Source data
= = = =

One subsystem of SRR9219900.asm1 (Gibbons-Lab/2021_microbiome_course_data), a genome-scale metabolic model of an organism or community that the file does not name: 7 reactions and 10 genes.
The model file names no subsystems; reactions are grouped by the subsystem or pathway that their identifiers have in BiGG, VMH, KEGG or MetaCyc.

1. Acyl-CoA dehydrogenase (butanoyl-CoA), EC 1.3.1.44, 1.3.1.9, 1.3.99.2
   Crotonoyl-CoA + H+ + NADH → Butanoyl-CoA + NAD+  (cytosol)
   Genes: k141_27_97

2. Acyl-CoA dehydrogenase (hexanoyl-CoA), EC 1.3.1.44
   H+ + Trans-Hex-2-enoyl-CoA + NADH ⇌ Hexanoyl-CoA (n-C6:0CoA) + NAD+  (cytosol)
   Genes: k141_18_61 or k141_27_97

3. Acyl-CoA dehydrogenase (octanoyl-CoA), EC 1.3.99.3
   NAD+ + Octanoyl-CoA (n-C8:0CoA) ⇌ H+ + NADH + Trans-Oct-2-enoyl-CoA  (cytosol)
   Genes: k141_18_61 or k141_27_97

4. Fatty acid  CoA ligase  tetradecanoate
   ATP + CoA + Tetradecanoate (n-C14:0) → AMP + Diphosphate + Tetradecanoyl-CoA (n-C14:0CoA)  (cytosol)
   Genes: k141_15_21 or k141_177_25 or k141_44_87 or k141_71_158 or k141_95_30

5. Acyl-CoA dehydrogenase (tetradecanoyl-CoA), EC 1.3.99.3
   NAD+ + Tetradecanoyl-CoA (n-C14:0CoA) ⇌ H+ + NADH + Trans-Tetradec-2-enoyl-CoA  (cytosol)
   Genes: k141_18_61 or k141_27_97

6. 3 hydroxyacyl CoA dehydratase  3 hydroxybutanoyl CoA
   (S)-3-Hydroxybutanoyl-CoA ⇌ (R)-3-Hydroxybutyryl-CoA  (cytosol)
   Genes: k141_112_30 or k141_44_71

7. R hydroxy acyl CoA thioesterase  C40
   (R)-3-Hydroxybutyryl-CoA + H2O → (R)-3-Hydroxybutanoate + CoA + H+  (cytosol)
   Genes: k141_38_79

Genes: k141_27_97, k141_18_61, k141_15_21, k141_177_25, k141_44_87, k141_71_158, k141_95_30, k141_112_30, k141_44_71, k141_38_79

Subsystem: Fatty Acid Degradation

= = = =

*What the exercise asks:* Would you filter the entries above and keep each line that has the word "file"?

*Result:*
One subsystem of SRR9219900.asm1 (Gibbons-Lab/2021_microbiome_course_data), a genome-scale metabolic model of an organism or community that the file does not name: 7 reactions and 10 genes.
The model file names no subsystems; reactions are grouped by the subsystem or pathway that their identifiers have in BiGG, VMH, KEGG or MetaCyc.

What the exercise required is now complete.